_Dataset extract_
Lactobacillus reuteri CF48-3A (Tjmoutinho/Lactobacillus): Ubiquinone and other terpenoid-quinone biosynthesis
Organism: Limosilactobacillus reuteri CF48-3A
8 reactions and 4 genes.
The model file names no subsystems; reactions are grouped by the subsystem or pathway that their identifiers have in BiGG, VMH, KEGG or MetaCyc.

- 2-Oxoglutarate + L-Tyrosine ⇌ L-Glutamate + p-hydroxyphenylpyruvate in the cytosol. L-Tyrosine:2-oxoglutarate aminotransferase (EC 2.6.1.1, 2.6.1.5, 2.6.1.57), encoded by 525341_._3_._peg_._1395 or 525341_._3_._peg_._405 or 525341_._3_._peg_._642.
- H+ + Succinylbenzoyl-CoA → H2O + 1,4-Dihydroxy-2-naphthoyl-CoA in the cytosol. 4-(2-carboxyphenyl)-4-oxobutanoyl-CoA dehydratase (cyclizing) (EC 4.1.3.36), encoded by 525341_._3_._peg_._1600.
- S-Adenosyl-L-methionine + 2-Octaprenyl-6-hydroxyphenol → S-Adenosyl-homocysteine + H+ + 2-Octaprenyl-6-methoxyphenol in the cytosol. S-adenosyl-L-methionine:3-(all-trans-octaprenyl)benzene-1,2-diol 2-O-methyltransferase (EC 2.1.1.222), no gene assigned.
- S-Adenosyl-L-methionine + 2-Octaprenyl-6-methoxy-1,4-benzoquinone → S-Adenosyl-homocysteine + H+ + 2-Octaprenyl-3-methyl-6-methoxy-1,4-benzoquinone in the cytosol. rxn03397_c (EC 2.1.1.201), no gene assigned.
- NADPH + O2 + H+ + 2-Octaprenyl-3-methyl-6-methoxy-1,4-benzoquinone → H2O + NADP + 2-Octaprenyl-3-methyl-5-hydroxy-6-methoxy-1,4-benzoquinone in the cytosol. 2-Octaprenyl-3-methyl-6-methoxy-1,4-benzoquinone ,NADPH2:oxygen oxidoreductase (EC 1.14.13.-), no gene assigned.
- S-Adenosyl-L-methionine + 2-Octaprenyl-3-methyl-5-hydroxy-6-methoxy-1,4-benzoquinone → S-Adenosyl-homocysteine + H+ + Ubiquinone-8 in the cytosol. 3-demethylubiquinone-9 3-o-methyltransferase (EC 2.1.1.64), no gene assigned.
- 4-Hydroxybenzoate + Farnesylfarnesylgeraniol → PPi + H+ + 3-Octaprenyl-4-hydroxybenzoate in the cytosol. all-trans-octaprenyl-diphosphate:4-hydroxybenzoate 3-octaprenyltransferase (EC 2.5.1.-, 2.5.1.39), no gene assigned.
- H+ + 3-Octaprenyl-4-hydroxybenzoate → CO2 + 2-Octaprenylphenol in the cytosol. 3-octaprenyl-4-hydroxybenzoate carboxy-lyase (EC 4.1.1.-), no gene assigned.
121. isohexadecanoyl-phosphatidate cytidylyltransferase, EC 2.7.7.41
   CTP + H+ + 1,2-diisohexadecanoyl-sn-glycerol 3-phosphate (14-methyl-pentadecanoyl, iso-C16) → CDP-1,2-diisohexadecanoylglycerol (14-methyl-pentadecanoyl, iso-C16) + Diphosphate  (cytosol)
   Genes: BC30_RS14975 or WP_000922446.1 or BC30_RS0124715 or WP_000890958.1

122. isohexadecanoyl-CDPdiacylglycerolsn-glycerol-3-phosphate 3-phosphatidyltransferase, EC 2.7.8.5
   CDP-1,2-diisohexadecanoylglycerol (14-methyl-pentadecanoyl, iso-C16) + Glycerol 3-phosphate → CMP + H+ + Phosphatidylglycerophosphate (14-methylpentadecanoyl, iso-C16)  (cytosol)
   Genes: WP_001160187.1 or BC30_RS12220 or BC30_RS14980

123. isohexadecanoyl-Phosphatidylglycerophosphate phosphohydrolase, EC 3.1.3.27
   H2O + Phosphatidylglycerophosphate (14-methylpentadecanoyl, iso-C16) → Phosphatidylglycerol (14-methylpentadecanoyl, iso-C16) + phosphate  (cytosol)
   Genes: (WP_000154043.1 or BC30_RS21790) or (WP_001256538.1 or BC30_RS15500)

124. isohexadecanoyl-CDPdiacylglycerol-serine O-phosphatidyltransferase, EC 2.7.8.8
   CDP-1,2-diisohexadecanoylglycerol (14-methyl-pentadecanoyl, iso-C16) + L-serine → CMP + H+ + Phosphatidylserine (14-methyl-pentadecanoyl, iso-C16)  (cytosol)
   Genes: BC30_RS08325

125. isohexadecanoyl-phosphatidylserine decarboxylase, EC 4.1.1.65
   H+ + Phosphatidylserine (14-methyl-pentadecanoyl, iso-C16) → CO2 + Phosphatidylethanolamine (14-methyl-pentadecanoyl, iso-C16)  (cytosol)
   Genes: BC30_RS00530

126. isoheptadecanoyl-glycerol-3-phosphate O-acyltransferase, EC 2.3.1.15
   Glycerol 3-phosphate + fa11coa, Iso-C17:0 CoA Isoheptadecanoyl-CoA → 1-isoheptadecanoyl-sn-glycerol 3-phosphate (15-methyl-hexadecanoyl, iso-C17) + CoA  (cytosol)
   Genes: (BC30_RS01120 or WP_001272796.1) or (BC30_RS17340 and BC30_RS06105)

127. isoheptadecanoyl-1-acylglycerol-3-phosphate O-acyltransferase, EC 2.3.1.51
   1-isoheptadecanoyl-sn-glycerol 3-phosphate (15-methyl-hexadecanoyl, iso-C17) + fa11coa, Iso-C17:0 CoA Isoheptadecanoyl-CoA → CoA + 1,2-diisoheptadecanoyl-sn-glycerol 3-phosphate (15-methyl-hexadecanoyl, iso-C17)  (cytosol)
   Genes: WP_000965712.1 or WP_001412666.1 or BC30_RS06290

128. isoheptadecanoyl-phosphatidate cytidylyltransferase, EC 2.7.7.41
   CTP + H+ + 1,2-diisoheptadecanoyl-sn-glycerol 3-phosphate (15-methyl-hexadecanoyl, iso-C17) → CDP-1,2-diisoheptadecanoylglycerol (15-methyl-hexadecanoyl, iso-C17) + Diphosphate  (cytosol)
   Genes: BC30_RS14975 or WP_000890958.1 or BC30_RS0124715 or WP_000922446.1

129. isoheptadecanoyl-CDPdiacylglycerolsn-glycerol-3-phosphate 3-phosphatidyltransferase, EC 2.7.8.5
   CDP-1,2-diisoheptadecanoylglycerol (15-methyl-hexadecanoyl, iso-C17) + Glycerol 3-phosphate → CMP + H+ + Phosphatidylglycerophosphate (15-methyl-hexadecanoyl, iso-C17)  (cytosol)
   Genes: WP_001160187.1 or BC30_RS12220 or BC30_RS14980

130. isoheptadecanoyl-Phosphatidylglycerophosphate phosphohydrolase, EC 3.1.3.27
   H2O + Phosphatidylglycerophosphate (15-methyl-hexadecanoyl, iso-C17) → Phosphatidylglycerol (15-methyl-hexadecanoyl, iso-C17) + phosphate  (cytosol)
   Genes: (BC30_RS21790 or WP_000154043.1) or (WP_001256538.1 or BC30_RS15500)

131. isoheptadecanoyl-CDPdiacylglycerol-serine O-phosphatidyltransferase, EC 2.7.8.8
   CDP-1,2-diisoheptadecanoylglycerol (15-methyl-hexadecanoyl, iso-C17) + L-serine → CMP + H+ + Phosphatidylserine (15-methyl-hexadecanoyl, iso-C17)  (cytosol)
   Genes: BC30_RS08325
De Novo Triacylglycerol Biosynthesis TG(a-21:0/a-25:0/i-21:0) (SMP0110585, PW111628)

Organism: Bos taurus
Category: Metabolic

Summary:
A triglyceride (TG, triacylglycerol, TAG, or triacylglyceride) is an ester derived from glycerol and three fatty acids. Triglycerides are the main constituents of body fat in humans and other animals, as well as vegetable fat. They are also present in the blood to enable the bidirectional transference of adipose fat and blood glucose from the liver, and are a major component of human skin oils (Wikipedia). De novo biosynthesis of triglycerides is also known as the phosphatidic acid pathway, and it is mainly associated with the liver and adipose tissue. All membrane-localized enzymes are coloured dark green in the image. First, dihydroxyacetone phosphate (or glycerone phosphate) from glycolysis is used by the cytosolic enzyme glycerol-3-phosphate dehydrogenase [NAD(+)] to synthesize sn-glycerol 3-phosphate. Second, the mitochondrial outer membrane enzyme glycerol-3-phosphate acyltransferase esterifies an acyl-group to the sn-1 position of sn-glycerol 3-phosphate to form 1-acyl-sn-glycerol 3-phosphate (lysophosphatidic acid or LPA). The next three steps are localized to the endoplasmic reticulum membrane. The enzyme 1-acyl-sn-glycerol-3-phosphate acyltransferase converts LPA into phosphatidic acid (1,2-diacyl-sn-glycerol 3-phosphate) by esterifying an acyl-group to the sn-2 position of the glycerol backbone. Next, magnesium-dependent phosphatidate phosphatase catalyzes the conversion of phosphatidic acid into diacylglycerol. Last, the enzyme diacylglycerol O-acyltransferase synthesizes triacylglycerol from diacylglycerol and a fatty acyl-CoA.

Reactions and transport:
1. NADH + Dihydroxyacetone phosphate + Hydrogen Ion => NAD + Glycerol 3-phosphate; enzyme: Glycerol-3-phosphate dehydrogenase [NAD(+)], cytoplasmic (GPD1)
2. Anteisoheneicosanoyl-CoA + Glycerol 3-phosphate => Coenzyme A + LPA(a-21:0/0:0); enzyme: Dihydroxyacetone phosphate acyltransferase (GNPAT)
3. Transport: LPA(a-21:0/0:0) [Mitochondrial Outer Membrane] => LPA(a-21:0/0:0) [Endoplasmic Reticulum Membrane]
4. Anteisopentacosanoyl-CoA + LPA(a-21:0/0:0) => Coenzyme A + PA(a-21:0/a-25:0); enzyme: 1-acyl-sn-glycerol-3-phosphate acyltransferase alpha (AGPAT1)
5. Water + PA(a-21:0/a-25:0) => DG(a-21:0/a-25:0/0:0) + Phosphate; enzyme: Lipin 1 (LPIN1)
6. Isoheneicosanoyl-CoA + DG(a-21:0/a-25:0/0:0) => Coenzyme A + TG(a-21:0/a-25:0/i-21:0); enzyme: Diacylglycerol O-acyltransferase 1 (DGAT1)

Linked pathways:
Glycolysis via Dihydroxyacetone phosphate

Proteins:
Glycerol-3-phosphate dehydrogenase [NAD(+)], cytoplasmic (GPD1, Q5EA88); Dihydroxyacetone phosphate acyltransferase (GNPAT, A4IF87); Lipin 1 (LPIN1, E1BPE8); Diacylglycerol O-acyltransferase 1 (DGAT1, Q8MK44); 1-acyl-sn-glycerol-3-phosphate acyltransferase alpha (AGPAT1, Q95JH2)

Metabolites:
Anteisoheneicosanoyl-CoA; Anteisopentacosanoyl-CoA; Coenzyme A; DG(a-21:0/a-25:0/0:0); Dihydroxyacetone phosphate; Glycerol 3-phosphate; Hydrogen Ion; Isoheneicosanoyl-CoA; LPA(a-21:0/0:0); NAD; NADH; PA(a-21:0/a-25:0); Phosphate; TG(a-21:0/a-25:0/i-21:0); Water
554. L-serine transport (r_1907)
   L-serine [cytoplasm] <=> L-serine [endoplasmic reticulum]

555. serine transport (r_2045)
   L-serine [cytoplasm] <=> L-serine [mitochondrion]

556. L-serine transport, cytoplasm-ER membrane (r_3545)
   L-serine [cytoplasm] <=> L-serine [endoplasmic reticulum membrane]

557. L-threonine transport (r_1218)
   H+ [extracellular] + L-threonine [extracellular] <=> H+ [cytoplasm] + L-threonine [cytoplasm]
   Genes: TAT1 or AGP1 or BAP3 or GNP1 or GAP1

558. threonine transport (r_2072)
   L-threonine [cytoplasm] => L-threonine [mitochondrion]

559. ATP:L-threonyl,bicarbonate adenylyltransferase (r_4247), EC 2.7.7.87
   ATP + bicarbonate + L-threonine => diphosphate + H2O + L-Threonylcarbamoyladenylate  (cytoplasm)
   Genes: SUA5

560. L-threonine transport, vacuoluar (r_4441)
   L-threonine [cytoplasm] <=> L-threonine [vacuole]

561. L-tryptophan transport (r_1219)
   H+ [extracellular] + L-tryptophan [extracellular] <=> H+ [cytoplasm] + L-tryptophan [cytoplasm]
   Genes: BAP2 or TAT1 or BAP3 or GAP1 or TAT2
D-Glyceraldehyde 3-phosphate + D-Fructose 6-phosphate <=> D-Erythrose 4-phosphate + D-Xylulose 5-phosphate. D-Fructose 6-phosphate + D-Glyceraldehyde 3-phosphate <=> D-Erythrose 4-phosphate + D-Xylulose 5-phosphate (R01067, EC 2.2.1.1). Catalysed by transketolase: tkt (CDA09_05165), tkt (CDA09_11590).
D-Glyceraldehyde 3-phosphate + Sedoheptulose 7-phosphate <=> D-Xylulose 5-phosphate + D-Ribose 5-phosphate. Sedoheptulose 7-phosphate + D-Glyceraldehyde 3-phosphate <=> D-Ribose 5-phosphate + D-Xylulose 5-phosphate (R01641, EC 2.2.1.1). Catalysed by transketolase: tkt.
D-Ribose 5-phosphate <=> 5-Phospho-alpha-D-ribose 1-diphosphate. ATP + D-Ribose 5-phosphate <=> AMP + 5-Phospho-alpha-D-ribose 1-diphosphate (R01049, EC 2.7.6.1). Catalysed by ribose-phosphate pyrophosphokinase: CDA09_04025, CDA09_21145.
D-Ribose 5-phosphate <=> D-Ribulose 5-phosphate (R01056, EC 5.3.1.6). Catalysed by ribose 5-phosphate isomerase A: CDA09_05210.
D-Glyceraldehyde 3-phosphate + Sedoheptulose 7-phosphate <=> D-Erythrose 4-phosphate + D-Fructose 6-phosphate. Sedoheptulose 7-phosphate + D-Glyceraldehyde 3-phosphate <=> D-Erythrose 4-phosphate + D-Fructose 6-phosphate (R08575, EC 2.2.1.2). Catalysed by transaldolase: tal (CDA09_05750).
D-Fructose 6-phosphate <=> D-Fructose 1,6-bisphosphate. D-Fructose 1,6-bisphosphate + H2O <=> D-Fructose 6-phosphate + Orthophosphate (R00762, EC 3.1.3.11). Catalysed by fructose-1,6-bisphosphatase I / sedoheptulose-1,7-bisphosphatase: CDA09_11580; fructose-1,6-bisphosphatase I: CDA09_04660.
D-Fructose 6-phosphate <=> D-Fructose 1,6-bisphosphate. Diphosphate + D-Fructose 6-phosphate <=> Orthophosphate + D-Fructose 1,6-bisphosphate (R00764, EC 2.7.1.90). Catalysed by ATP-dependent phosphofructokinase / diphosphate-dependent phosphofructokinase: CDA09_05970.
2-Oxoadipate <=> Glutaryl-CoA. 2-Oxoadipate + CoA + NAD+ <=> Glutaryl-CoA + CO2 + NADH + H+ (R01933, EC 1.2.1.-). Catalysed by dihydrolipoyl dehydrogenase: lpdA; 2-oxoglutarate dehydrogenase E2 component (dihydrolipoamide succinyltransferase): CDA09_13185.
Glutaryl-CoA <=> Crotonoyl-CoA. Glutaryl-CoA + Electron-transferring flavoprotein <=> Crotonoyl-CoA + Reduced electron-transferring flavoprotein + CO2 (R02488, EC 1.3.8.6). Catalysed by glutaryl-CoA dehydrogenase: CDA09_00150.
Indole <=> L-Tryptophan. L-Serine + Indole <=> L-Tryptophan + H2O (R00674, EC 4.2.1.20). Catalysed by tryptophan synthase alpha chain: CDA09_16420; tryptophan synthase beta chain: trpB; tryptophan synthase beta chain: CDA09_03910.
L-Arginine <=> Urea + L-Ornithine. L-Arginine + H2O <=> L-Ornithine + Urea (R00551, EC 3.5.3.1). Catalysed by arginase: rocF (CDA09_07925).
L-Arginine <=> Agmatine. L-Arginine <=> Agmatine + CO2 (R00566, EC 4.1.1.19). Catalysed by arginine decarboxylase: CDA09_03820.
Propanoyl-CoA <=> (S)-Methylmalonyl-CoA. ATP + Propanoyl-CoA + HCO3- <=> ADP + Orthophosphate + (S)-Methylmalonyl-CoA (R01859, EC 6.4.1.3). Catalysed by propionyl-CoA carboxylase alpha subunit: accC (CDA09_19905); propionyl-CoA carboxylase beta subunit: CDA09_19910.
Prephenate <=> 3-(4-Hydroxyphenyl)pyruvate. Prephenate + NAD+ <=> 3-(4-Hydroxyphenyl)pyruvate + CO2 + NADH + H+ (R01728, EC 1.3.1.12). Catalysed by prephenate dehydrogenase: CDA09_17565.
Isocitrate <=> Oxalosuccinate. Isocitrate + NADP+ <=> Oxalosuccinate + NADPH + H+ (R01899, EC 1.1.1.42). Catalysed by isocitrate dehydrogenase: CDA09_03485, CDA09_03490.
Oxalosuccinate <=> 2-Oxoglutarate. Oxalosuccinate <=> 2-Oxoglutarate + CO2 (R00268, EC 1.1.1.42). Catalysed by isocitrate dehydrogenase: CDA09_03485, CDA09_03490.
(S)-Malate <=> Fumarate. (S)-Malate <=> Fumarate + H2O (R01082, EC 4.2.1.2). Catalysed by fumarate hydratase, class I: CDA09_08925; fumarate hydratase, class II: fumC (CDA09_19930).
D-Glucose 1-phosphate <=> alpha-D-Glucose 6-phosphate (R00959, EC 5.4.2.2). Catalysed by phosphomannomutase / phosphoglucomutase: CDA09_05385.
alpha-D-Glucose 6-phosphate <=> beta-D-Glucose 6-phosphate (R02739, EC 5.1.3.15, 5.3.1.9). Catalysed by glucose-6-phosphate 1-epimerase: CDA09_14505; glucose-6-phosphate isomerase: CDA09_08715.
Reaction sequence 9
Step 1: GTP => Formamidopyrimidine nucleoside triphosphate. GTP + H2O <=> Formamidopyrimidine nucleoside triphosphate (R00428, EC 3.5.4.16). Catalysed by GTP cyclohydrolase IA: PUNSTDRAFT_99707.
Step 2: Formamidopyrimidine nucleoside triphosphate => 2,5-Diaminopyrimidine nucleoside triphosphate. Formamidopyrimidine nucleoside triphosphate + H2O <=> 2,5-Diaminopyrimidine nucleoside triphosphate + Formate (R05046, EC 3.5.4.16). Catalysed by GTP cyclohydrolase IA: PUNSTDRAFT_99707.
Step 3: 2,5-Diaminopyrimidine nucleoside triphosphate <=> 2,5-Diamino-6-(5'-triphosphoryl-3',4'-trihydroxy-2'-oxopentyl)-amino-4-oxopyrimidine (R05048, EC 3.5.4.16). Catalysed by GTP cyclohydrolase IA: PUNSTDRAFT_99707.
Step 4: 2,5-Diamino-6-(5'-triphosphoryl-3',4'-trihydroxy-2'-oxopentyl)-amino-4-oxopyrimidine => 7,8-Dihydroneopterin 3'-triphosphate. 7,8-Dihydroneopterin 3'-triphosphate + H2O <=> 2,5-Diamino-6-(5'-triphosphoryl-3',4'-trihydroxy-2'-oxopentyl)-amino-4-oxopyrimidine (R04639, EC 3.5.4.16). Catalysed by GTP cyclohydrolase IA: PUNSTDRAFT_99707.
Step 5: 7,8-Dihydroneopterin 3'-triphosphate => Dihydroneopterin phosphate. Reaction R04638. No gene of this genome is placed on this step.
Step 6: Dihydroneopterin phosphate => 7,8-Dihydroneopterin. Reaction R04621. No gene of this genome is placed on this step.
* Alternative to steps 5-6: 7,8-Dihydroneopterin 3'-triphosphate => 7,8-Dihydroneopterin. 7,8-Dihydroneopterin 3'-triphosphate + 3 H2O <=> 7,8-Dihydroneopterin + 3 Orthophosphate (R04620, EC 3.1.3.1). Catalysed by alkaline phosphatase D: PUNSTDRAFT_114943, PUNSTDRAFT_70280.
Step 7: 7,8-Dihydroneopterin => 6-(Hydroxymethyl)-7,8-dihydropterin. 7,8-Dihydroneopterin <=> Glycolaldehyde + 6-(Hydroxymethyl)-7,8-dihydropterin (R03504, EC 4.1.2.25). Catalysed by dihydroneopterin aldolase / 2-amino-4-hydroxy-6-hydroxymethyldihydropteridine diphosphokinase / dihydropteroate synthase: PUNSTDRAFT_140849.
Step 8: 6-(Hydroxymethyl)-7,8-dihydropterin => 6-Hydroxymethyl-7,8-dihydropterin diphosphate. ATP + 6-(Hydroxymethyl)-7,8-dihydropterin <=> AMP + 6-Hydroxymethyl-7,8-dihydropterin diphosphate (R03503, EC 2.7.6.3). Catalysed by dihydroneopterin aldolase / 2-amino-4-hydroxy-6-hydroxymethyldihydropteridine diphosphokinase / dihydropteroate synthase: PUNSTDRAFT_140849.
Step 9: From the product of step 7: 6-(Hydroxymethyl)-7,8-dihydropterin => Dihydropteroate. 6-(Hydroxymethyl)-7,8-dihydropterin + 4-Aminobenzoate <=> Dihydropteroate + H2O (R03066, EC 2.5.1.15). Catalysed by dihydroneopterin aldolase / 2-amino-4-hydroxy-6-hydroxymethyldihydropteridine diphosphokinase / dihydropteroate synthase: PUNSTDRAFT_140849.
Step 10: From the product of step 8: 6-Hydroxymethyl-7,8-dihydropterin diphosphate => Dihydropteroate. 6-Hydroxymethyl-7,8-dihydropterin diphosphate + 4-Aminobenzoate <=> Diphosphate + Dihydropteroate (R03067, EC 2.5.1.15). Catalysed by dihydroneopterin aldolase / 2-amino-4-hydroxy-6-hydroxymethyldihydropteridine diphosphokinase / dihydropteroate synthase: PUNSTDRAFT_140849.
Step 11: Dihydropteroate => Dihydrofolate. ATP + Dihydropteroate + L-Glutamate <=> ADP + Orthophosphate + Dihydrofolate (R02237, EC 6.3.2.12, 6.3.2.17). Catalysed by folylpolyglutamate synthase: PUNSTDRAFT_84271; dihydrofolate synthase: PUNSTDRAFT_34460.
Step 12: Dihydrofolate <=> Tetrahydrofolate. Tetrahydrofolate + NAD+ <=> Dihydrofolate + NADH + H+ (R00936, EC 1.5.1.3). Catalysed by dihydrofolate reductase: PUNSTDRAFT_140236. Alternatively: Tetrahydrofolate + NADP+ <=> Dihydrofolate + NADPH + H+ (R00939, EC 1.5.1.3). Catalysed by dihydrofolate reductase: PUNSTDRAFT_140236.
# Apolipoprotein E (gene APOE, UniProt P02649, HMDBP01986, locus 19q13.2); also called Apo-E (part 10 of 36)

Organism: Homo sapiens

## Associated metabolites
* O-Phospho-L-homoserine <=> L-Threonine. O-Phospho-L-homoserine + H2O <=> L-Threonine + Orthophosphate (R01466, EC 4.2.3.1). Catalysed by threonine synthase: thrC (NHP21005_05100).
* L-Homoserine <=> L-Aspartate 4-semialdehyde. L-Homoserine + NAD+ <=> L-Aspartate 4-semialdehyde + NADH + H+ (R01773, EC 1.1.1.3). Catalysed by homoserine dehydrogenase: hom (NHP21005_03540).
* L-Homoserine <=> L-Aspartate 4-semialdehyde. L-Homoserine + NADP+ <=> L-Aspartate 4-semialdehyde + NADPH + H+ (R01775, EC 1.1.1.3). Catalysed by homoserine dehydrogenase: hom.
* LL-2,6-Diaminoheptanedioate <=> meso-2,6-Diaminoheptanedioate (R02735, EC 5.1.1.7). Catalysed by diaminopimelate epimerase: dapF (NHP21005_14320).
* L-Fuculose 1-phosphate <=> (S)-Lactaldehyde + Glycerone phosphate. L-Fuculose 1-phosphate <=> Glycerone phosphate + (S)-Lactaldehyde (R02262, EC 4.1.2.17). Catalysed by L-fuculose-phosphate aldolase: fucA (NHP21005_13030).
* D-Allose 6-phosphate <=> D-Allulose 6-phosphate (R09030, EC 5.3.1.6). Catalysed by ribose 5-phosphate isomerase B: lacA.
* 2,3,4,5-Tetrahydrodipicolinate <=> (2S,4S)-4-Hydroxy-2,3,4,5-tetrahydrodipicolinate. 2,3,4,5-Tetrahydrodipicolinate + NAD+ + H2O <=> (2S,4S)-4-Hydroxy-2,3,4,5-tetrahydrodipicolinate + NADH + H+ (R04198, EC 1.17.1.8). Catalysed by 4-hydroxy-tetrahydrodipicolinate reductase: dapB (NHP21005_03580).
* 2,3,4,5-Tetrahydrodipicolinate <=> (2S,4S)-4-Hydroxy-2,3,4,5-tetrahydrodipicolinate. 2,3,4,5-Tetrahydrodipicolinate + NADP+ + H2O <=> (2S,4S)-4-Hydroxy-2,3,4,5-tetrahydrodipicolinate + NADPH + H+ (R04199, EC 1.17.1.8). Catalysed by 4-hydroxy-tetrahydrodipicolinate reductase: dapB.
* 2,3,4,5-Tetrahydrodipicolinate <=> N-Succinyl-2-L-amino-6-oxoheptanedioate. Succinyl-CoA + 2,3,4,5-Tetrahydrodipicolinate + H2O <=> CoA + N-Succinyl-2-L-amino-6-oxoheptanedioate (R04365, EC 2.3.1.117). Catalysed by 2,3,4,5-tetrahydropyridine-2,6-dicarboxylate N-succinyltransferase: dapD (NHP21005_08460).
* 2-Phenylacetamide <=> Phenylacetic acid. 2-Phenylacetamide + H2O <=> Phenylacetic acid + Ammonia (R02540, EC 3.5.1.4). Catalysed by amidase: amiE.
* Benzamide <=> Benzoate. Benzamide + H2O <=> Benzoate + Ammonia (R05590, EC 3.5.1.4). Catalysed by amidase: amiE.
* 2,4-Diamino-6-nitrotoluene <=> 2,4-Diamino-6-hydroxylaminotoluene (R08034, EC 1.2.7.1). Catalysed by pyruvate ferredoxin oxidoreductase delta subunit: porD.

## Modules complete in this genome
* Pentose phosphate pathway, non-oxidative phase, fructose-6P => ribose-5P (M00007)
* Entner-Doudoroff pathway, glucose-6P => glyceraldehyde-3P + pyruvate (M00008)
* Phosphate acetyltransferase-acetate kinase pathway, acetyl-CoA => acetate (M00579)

_Task description_
The expected output is the exact run of lines from the start of the entries through the line with "8 reactions and 4 genes.", inclusive.

_Response for this exercise_
Lactobacillus reuteri CF48-3A (Tjmoutinho/Lactobacillus): Ubiquinone and other terpenoid-quinone biosynthesis
Organism: Limosilactobacillus reuteri CF48-3A
8 reactions and 4 genes.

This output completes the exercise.